*Requirement*: Every line from the one containing "Biological state: Under" to the one containing "Biological compartments: Ca2+" in the records below, both included, must be set down exactly, and no other line.

=== Begin Enclosure ===

Decreased, Calcium influx
Key event 52, AOP-Wiki

Level of organisation: Cellular
Cell type: neuron
Component: process calcium ion transport (GO:0006816), object calcium ion (CHEBI:39124), action decreased
Upstream events: Inhibition, NMDARs
Downstream events: Reduced levels of BDNF
Taxa (evidence): human (high), rat (high), mice (high), zebrafish (high)

Part of:
- Chronic binding of antagonist to N-methyl-D-aspartate receptors (NMDARs) during brain development leads to neurodegeneration with impairment in learning and memory in aging (AOP 12, as key event)
- Chronic binding of antagonist to N-methyl-D-aspartate receptors (NMDARs) during brain development induces impairment of learning and memory abilities (AOP 13, as key event)

How it works:
Biological state: Under physiological resting conditions of the cell, the free intracellular Ca2+ reaches around 100 nM, whereas the extracellular Ca2+ can be found at higher concentrations of 1.2 mM that under certain stimulus may invade the cell (Berridge et al, 2000). Six to seven oxygen atoms surround Ca2+, whereas the protein chelator of Ca2+ is the EF motif that is present in many proteins such as calmodulin (Clapham, 2007). The EF-hand is a helix-loop-helix calcium-binding motif in which two helices pack together at an angle of approximately 90 degrees (Lewit-Bentley and Réty, 2000). The two helices are separated by a loop region where calcium actually binds. The EF notation for the motif is derived from the notation applied to the structure of parvalbumin, in which the E and F helices were originally identified as forming this calcium-binding motif.
Biological compartments: Ca2+ ions accumulate in the cytoplasm, cellular organelles (e.g. mitochondria and endoplasmic reticulum) and nucleus in response to diverse classes of stimuli.
General role in biology: In order to adapt to altered stimulus from exposure to different environmental factors, cells require signal transmission. However, signalling needs messengers whose concentration is modified upon stimulus (Clapham, 2007). Ca2+ ions act as an important intracellular messenger playing the role of ubiquitous signalling molecules and consequently regulate many different cellular functions (Berridge, 2012; Hagenston and Bading, 2011). Given its important role in processes that are fundamental to all cell types, Ca2+ homeostasis is tightly regulated by intracellular and extracellular mechanisms (Barhoumi et al., 2010). Intracellular Ca2+ concentration is regulated by opening or closing channels in the plasma membrane. Additionally, the Ca2+ ions can be released from intracellular stores of the endoplasmic reticulum (ER) through ryanodine receptors (RYRs) or inositol 1,4,5-trisphosphate receptors (InsP3Rs). Ca2+ homeostasis is also regulated by the mechanisms that remove Ca2+ from the cytosol, for example pumps in both cell membrane and ER membrane. In addition, cytosolic Ca2+ regulation involves accumulation of Ca2+ in mitochondria that have the capacity to buffer the excess of cytoplasmic Ca2+ ions. In neurons, Ca2+ ions regulate many critical functions. Firstly, they contribute to dendritic electrical signalling, producing postsynaptic depolarization by the current carried by Ca2+ ions. Secondly, Ca2+ activates Ca2+-sensitive proteins such as different kinases, calcineurin and calpain, triggering signalling pathways critical for cell physiology. Modification of the gene transcription is the final outcome of the Ca2+ ions impact on long-term modifications affecting neurotransmitters release (reviewed in Neher and Sakaba, 2008), neuronal differentiation, synapse function and cell viability (Clapham, 2007; Higley and Sabatini, 2012). Thus, the Ca2+ that enters and accumulates in cytoplasm and nucleus is a central signalling molecule that regulates synapse and neuronal cell function, including learning and memory processes (Berridge, 2012; Hagenston and Bading, 2011).

How it is measured or detected:
Methods that have been previously reviewed and approved by a recognized authority should be included in the Overview section above. All other methods, including those well established in the published literature, should be described here. Consider the following criteria when describing each method: 1. Is the assay fit for purpose? 2. Is the assay directly or indirectly (i.e. a surrogate) related to a key event relevant to the final adverse effect in question? 3. Is the assay repeatable? 4. Is the assay reproducible?
No OECD method is available to measure intracellular Ca2+.
The gold standard method for measuring Ca2+ current through NMDA receptor is patch clamp electrophysiology (Blanke and VanDongen, 2009).
In vitro, well-established flow cytometric or high content imaging analysis with specific fluorescent dyes (Ca2+-sensitive fluorophores) such as Fura-2, Oregon Green-BAPTA, Fluo-4 and X-Rhod exist for determination of intracellular Ca2+ concentration. The use of different fluorometric calcium indicators in neuroscience and neurotoxicology have been recently reviewed by Grienberger and Konnerth (2012) and Calvo et al (2015).
Barhoumi et al. 2010 summarised all the methods to measure cytosolic Ca2+ alterations due to exposure to neurotoxic compounds, including steady state, short-term kinetic measurements of stimulated Ca2+ transients and dynamic measurements. This paper further discusses the strengths and weaknesses of each approach in intracellular Ca2+ measurements and its applicability in high throughput screening.
For quantitative estimation of Ca2+ in dendritic spines, besides of Ca2+-sensitive fluorophores the use of two-photon released caged neurotransmitters has been suggested as it allows direct stimulation of visualized spines (Higley and Sabatini, 2012). In Higley and Sabatini 2012 further technical information can be found in relation to study Ca2+ in dendritic spines.
Furthermore, there are three methods for measuring Ca2+ influx in NMDA receptors that involve the measurement of 1) relative Ca2+ permeability, 2) channel blockage by Ca2+, and 3) fractional Ca2+ currents from whole-cell currents determined in the presence of high concentrations of intracellular Fura-2 (Traynelis et al., 2010).
In vivo, two-photon Ca2+ imaging using Ca2+-sensitive fluorescent indicators that measure changes in intracellular Ca2+ concentration as a readout for suprathreshold and subthreshold neuronal activity has also been used to study learning and memory in live rodents (Chen et al., 2013) The last two decades the neuronal function of the larval and adult zebrafish has been extensively studied using Ca2+ imaging methods. By applying simple Ca2+ indicators such as dextran or acetoxymethyl esters to more powerful genetically encoded Ca2+ indicators, zebrafish provides a transparent model where live Ca2+ imaging can be successfully achieved (Kettunen, 2012).
Fluorescent Ca2+ indicators have been also used as Pb2+ sensors in order to resolve spatiotemporal changes in intracellular Pb2+ in relation to cellular signaling and intracellular divalent metal homeostasis (Vijveberg and Westerink, 2012).
Intra-cellular calcium concentration can be measured in cell cultures with the calcium sensitive fluorescent dye Fura-2 AM and fluorescence microscopy. This technique appeared to be more sensitive than the plate-reader based assay Meijer et al., 2014).

Taxonomic applicability:
Ca2+ homeostatic system is known to be highly conserved throughout evolution and is present from humans to invertebrates (Case et al., 2007).

References:
Barhoumi R, Qian Y, Burghardt RC, Tiffany-Castiglioni E. (2010) Image analysis of Ca2+ signals as a basis for neurotoxicity assays: promises and challenges. Neurotoxicol Teratol. 32: 16-24.
Berridge MJ, Lipp P, Bootman MD. (2000) The versatility and universality of calcium signalling. Nat Rev Mol Cell Biol. 1:11-21.
Berridge MJ. (2012) Calcium signalling remodelling and disease. Biochem Soc Trans. 40: 297-309.
Blanke ML, VanDongen AMJ. (2009) Activation Mechanisms of the NMDA Receptor. In: Van Dongen AM, editor. Biology of the NMDA Receptor. Boca Raton (FL): CRC Press; Chapter 13. Available from: http://www.ncbi.nlm.nih.gov/books/NBK5274/
Calvo M, Villalobos C, Núñez L. (2015) Calcium imaging in neuron cell death. Methods Mol Biol. 1254: 73-85.
Case RM, Eisner D, Gurney A, Jones O, Muallem S, Verkhratsky A. (2007) Evolution of calcium homeostasis: from birth of the first cell to an omnipresent signalling system. Cell Calcium 42: 345-350.
Chen JL, Andermann ML, Keck T, Xu NL, Ziv Y. (2013) Imaging neuronal populations in behaving rodents: paradigms for studying neural circuits underlying behavior in the mammalian cortex. J Neurosci. 33: 17631-17640.
Clapham DE. (2007) Calcium signaling. Cell 131: 1047-1058.
Grienberger C, Konnerth A. (2012) Imaging calcium in neurons. Neuron 73: 862-885.
Hagenston AM, Bading H. (2011) Calcium Signaling in Synapse-to-Nucleus Communication. Cold Spring Harb Perspect Biol. 3: a004564.
Higley MJ, Sabatini BL. (2012) Calcium signalling in dendritic spines. Cold Spring Harb Perspect Biol. 4: a005686.
Kettunen P. (2012) Calcium imaging in the zebrafish. Adv Exp Med Biol. 740: 1039-1071.
Lewit-Bentley A, Réty S. (2000) EF-hand calcium-binding proteins. Curr Opin Struct Biol. 2000 Dec;10(6):637-43.
Meijer M, Hendriks HS, Heusinkveld HJ, Langeveld WT, Westerink RH. 2014. Comparison of plate reader-based methods with fluorescence microscopy for measurements of intracellular calcium levels for the assessment of in vitro neurotoxicity. Neurotoxicology 45: 31-37.
Neher E., Sakaba T. (2008). Multiple roles of calcium ions in the regulation of neurotransmitter release. Neuron 59: 861-872.
Traynelis S, Wollmuth LP, McBain CJ, Menniti FS, Vance KM, Ogden KK, Hansen KB, Yuan H, Myers SJ, Dingledine R. (2010) Glutamate receptor ion channels: structure, regulation, and function. Pharmacol Rev. 62: 405-496.
Vijverberg HP, Westerink RH. 2012. Sense in Pb2+ sensing. Toxicol Sci 130(1): 1-3.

=== End Enclosure ===

*Answer space*:
Biological state: Under physiological resting conditions of the cell, the free intracellular Ca2+ reaches around 100 nM, whereas the extracellular Ca2+ can be found at higher concentrations of 1.2 mM that under certain stimulus may invade the cell (Berridge et al, 2000). Six to seven oxygen atoms surround Ca2+, whereas the protein chelator of Ca2+ is the EF motif that is present in many proteins such as calmodulin (Clapham, 2007). The EF-hand is a helix-loop-helix calcium-binding motif in which two helices pack together at an angle of approximately 90 degrees (Lewit-Bentley and Réty, 2000). The two helices are separated by a loop region where calcium actually binds. The EF notation for the motif is derived from the notation applied to the structure of parvalbumin, in which the E and F helices were originally identified as forming this calcium-binding motif.
Biological compartments: Ca2+ ions accumulate in the cytoplasm, cellular organelles (e.g. mitochondria and endoplasmic reticulum) and nucleus in response to diverse classes of stimuli.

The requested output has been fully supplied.